Ориентализм Достоевского изначально связан с проблемой цивилизационного самоопределения России в трайбалистском ключе. В сознании Достоевского мысль о величии России однозначно развивалась в провиденциальном ключе: после падения Константинополя в 1453 году Россия не могла пойти никаким другим путем, кроме пути православной империи, расширяющейся во все стороны. Интересен неосуществленный замысел Достоевского на эту тему, изложенный в письме А.Н. Майкову от 15 (27) мая 1869 г.: он рисует в своем воображении султана «Магомета 2-го», который после захвата Константинополя радостно превращает Софийский собор в мечеть, а в это время «русская свадьба, князь Иван III в своей деревянной избе вместо дворца, и в эту деревянную избу переходит и великая идея о всеправославном значении России, и полагается первый камень о будущем главенстве на Востоке, расширяется круг русской будущности, полагается мысль не только великого государства, но и целого нового мира, которому суждено обновить христианство всеславянской православной идеей и внести в человечество новую мысль, когда загниет Запад, а загниет он тогда, когда папа исказит Христа окончательно и тем зародит атеизм в опоганившемся западном человечестве» .

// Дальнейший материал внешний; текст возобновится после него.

Anthocyanin biosynthesis in Campanula medium (Canterbury bells)

Class: Pigment biosynthesis

Member: Flavonoid 3',5'-hydroxylase, gene CYP75A6, UniProt O04773, EC 1.14.14.81
  a 3',5'-unsubstituted flavanone + 2 reduced [NADPH--hemoprotein reductase] + 2 O2 => a 3',5'-dihydroxyflavanone + 2 oxidized [NADPH--hemoprotein reductase] + 2 H2O + 2 H(+) [RHEA:55448]
  a 3',5'-unsubstituted flavanone + reduced [NADPH--hemoprotein reductase] + O2 => a 3'-hydroxy,5'-unsubstituted flavanone + oxidized [NADPH--hemoprotein reductase] + H2O + H(+) [RHEA:10592]
  a 3'-hydroxy,5'-unsubstituted flavanone + reduced [NADPH--hemoprotein reductase] + O2 => a 3',5'-dihydroxyflavanone + oxidized [NADPH--hemoprotein reductase] + H2O + H(+) [RHEA:18797]
  (2S)-naringenin + 2 reduced [NADPH--hemoprotein reductase] + 2 O2 => (2S)-dihydrotricetin + 2 oxidized [NADPH--hemoprotein reductase] + 2 H2O + 2 H(+) [RHEA:61104]
  (2S)-naringenin + reduced [NADPH--hemoprotein reductase] + O2 => (S)-eriodictyol + oxidized [NADPH--hemoprotein reductase] + H2O + H(+) [RHEA:61096]
  (S)-eriodictyol + reduced [NADPH--hemoprotein reductase] + O2 => (2S)-dihydrotricetin + oxidized [NADPH--hemoprotein reductase] + H2O + H(+) [RHEA:61100]
  apigenin + reduced [NADPH--hemoprotein reductase] + O2 => luteolin + oxidized [NADPH--hemoprotein reductase] + H2O + H(+) [RHEA:79895]
  luteolin + reduced [NADPH--hemoprotein reductase] + O2 => tricetin + oxidized [NADPH--hemoprotein reductase] + H2O + H(+) [RHEA:86495]
  (2R,3R)-dihydrokaempferol + 2 reduced [NADPH--hemoprotein reductase] + 2 O2 => (2R,3R)-dihydromyricetin + 2 oxidized [NADPH--hemoprotein reductase] + 2 H2O + 2 H(+) [RHEA:61108]
  (2R,3R)-dihydrokaempferol + reduced [NADPH--hemoprotein reductase] + O2 => (2R,3R)-dihydroquercetin + oxidized [NADPH--hemoprotein reductase] + H2O + H(+) [RHEA:61112]
  (2R,3R)-dihydroquercetin + reduced [NADPH--hemoprotein reductase] + O2 => (2R,3R)-dihydromyricetin + oxidized [NADPH--hemoprotein reductase] + H2O + H(+) [RHEA:61116]
  kaempferol + 2 reduced [NADPH--hemoprotein reductase] + 2 O2 => myricetin + 2 oxidized [NADPH--hemoprotein reductase] + 2 H2O + 2 H(+) [RHEA:61120]
  kaempferol + reduced [NADPH--hemoprotein reductase] + O2 => quercetin + oxidized [NADPH--hemoprotein reductase] + H2O + H(+) [RHEA:61124]
  quercetin + reduced [NADPH--hemoprotein reductase] + O2 => myricetin + oxidized [NADPH--hemoprotein reductase] + H2O + H(+) [RHEA:61128]
  Cofactors: heme
Interactions in context:
- [the compound co-treated with zinc chloride] results in decreased expression of AGO2 mRNA (PMID 22415087)
- [the compound co-treated with zinc chloride] results in decreased expression of AGO2 protein (PMID 22415087)
- 2-(4-morpholinyl)-8-phenyl-4H-1-benzopyran-4-one inhibits the reaction [[the compound co-treated with Copper] results in increased phosphorylation of AKT1 protein] (PMID 16648635)
- [the compound co-treated with Copper] results in increased phosphorylation of AKT1 protein (PMID 16648635)
- 2-(2-amino-3-methoxyphenyl)-4H-1-benzopyran-4-one inhibits the reaction [[the compound binds to Copper] which results in increased degradation of APP protein modified form] (PMID 18346929)
- 2-(4-morpholinyl)-8-phenyl-4H-1-benzopyran-4-one inhibits the reaction [[the compound co-treated with Copper] results in decreased expression of APP protein alternative form] (PMID 16648635)
- 4-((3-bromophenyl)amino)-6,7-dimethoxyquinazoline inhibits the reaction [[the compound binds to Copper] which results in increased degradation of APP protein modified form] (PMID 18346929)
- [the compound binds to Copper] which results in increased degradation of APP protein modified form (PMID 18346929)
- [the compound co-treated with Copper] results in decreased expression of APP protein alternative form (PMID 16648635)
- the compound inhibits the reaction [Copper results in increased secretion of APP protein alternative form] (PMID 16648635)
- the compound inhibits the reaction [Zinc results in increased secretion of APP protein alternative form] (PMID 16648635)
- pyrazolanthrone inhibits the reaction [[the compound co-treated with Copper] results in decreased expression of APP protein alternative form] (PMID 16648635)
- [the compound binds to Copper] which results in decreased expression of AR protein (PMID 17308104)
- 1,2-bis(2-aminophenoxy)ethane N,N,N',N'-tetraacetic acid acetoxymethyl ester inhibits the reaction [the compound results in decreased expression of ATP2A2 mRNA] (PMID 33511738)
- 1,2-bis(2-aminophenoxy)ethane N,N,N',N'-tetraacetic acid acetoxymethyl ester inhibits the reaction [the compound results in decreased expression of ATP2A2 protein] (PMID 33511738)
- Calcium promotes the reaction [the compound results in decreased expression of ATP2A2 mRNA] (PMID 33511738)
- Calcium promotes the reaction [the compound results in decreased expression of ATP2A2 protein] (PMID 33511738)
- the compound inhibits the reaction [Isoflurane results in increased cleavage of and results in increased activity of CASP3 protein] (PMID 17287498)
- COMMD1 gene SNP affects the susceptibility to the compound (PMID 25622337)
- the compound inhibits the reaction [GATA3 protein binds to CXCL8 promoter] (PMID 29966605)
- the compound promotes the reaction [FOS protein binds to CXCL8 promoter] (PMID 29966605)
- the compound promotes the reaction [JUN protein binds to CXCL8 promoter] (PMID 29966605)
- GATA2 protein inhibits the reaction [the compound results in increased expression of CXCL8 mRNA] (PMID 29966605)
- GATA2 protein inhibits the reaction [the compound results in increased secretion of CXCL8 protein] (PMID 29966605)
- GATA3 protein inhibits the reaction [the compound results in increased expression of CXCL8 mRNA] (PMID 29966605)
- GATA3 protein inhibits the reaction [the compound results in increased secretion of CXCL8 protein] (PMID 29966605)
- [the compound co-treated with zinc chloride] results in decreased expression of DCP1B mRNA (PMID 22415087)
- [the compound co-treated with zinc chloride] results in decreased expression of DICER1 protein (PMID 22415087)
- [the compound co-treated with zinc chloride] affects the expression of DROSHA protein (PMID 22415087)
- 4-((3-bromophenyl)amino)-6,7-dimethoxyquinazoline inhibits the reaction [[Copper binds to the compound] which results in increased phosphorylation of EGFR protein] (PMID 18346929)
- [4-((3-bromophenyl)amino)-6,7-dimethoxyquinazoline results in decreased phosphorylation of and results in decreased activity of EGFR protein] inhibits the reaction [[Copper binds to the compound] which results in increased phosphorylation of MAPK1 protein] (PMID 18346929)
- [4-((3-bromophenyl)amino)-6,7-dimethoxyquinazoline results in decreased phosphorylation of and results in decreased activity of EGFR protein] inhibits the reaction [[Copper binds to the compound] which results in increased phosphorylation of MAPK3 protein] (PMID 18346929)
- AG 1879 inhibits the reaction [[the compound binds to Copper] which results in increased phosphorylation of and results in increased activity of EGFR protein] (PMID 18346929)
- [[the compound binds to Copper] which results in increased activity of SRC protein] which results in increased phosphorylation of and results in increased activity of EGFR protein (PMID 18346929)
- [the compound binds to Copper] which results in increased phosphorylation of EGFR protein (PMID 18346929)
- [FN1 protein co-treated with [the compound binds to Copper]] results in increased expression of EGFR protein (PMID 18346929)
- FN1 protein promotes the reaction [[the compound binds to Copper] which results in increased phosphorylation of EGFR protein] (PMID 18346929)
- ITGA2 protein promotes the reaction [[the compound binds to Copper] which results in increased phosphorylation of EGFR protein] (PMID 18346929)
- ITGA5 protein promotes the reaction [[the compound binds to Copper] which results in increased phosphorylation of EGFR protein] (PMID 18346929)
- [the compound co-treated with zinc chloride] results in increased expression of EIF4E mRNA (PMID 22415087)
- [the compound co-treated with zinc chloride] results in increased expression of EIF4E protein (PMID 22415087)
- the compound inhibits the reaction [HIF1AN protein results in increased hydroxylation of HIF1A protein] (PMID 16973622)
- [Zinc co-treated with Copper] inhibits the reaction [the compound results in increased expression of HIF1A protein] (PMID 16973622)
- 2-(2-amino-3-methoxyphenyl)-4H-1-benzopyran-4-one inhibits the reaction [[the compound co-treated with Copper] results in increased phosphorylation of MAPK1 protein] (PMID 16648635)
- 4-((3-bromophenyl)amino)-6,7-dimethoxyquinazoline inhibits the reaction [[the compound binds to Copper] which results in increased phosphorylation of MAPK1 protein] (PMID 18346929)
- AG 1879 inhibits the reaction [[the compound binds to Copper] which results in increased phosphorylation of and results in increased activity of MAPK1 protein] (PMID 18346929)
- [the compound binds to Copper] which results in increased phosphorylation of MAPK1 protein (PMID 18346929)
- [the compound co-treated with Copper] results in increased phosphorylation of MAPK1 protein (PMID 16648635)
- [the compound co-treated with Zinc] results in increased phosphorylation of MAPK1 protein (PMID 16648635)
- 2-(2-amino-3-methoxyphenyl)-4H-1-benzopyran-4-one inhibits the reaction [[the compound binds to Copper] which results in increased phosphorylation of MAPK3 protein] (PMID 18346929)
- 2-(2-amino-3-methoxyphenyl)-4H-1-benzopyran-4-one inhibits the reaction [[the compound co-treated with Copper] results in increased phosphorylation of MAPK3 protein] (PMID 16648635)
- 4-((3-bromophenyl)amino)-6,7-dimethoxyquinazoline inhibits the reaction [[the compound binds to Copper] which results in increased phosphorylation of MAPK3 protein] (PMID 18346929)
- AG 1879 inhibits the reaction [[the compound binds to Copper] which results in increased phosphorylation of and results in increased activity of MAPK3 protein] (PMID 18346929)
- [the compound binds to Copper] which results in increased phosphorylation of MAPK3 protein (PMID 18346929)
- [the compound co-treated with Copper] results in increased phosphorylation of MAPK3 protein (PMID 16648635)
- [the compound co-treated with Zinc] results in increased phosphorylation of MAPK3 protein (PMID 16648635)
- [the compound co-treated with Copper] results in increased phosphorylation of MAPK8 protein (PMID 16648635)
- [the compound co-treated with Zinc] results in increased phosphorylation of MAPK8 protein (PMID 16648635)
- pyrazolanthrone inhibits the reaction [[the compound co-treated with Copper] results in increased phosphorylation of MAPK8 protein] (PMID 16648635)
- [the compound co-treated with zinc chloride] results in decreased expression of MIR130A mRNA (PMID 22415087)
- [the compound co-treated with zinc chloride] results in decreased expression of MIR15A mRNA (PMID 22415087)
- [the compound co-treated with zinc chloride] results in decreased expression of MIR223 mRNA (PMID 22415087)
- [the compound co-treated with zinc chloride] results in decreased expression of MIR29A mRNA (PMID 22415087)
- [the compound co-treated with Copper] results in increased expression of and results in increased activity of MMP2 protein (PMID 16648635)
- [the compound co-treated with Copper] results in increased expression of and results in increased activity of MMP3 protein (PMID 16648635)
- the compound inhibits the reaction [NGF protein results in increased phosphorylation of NTRK1 protein] (PMID 25758465)
- trichostatin A inhibits the reaction [the compound inhibits the reaction [NGF protein results in increased phosphorylation of NTRK1 protein]] (PMID 25758465)
- [the compound binds to Copper] which results in increased phosphorylation of and results in increased activity of SRC protein (PMID 18346929)
- the compound inhibits the reaction [SULT1A3 protein results in increased sulfation of Dopamine] (PMID 21820498)
- SULT1A3 protein results in increased sulfation of the compound (PMID 21820498)
- 2-morpholin-4-yl-6-thianthren-1-yl-pyran-4-one inhibits the reaction [the compound results in increased phosphorylation of TP53 protein] (PMID 22627294)
- the compound affects the splicing of and results in decreased expression of XBP1 mRNA alternative form (PMID 36396104)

Мотивы эпилепсии и готовности к вероотступничеству (потере «русскости») Смердякова помогают понять позиционирование нравственно-философских императивов писателя в дискурсе русского ориентализма.

Проблема эпилепсии для самого Достоевского имела важное идентификационное значение: он не только фиксировал в своих тетрадях большинство случившихся с ним приступов, ведя их своеобразный антропологический учет, но и пытался осмыслить эту проблему с позиций литератора и философа. Если эпилепсия – своего рода «священная отметина» многих известных исторических деятелей (императора Константина, Юлия Цезаря, Наполеона, Магомета и др.), то возникала острая необходимость выводить ее за скобки обычной патологии. В романах «Идиот» и «Бесы» персонажи-эпилептики Мышкин и Кириллов помогают писателю рассуждать о прозрении мира и минутах вечной гармонии [См.: 1, т. 8, с. 188-189, 195; 1, т. 10, с. 450], которые предшествуют эпилептическому припадку – это важно для самоидентификации Достоевского-гражданина и Достоевского-писателя. Связь проблемы эпилепсии с образом Магомета, воспринимаемого в русской литературной традиции после Пушкина не как лжепророка, а как талантливого стихотворца, предполагает явный профетический код, весьма значимый для Достоевского.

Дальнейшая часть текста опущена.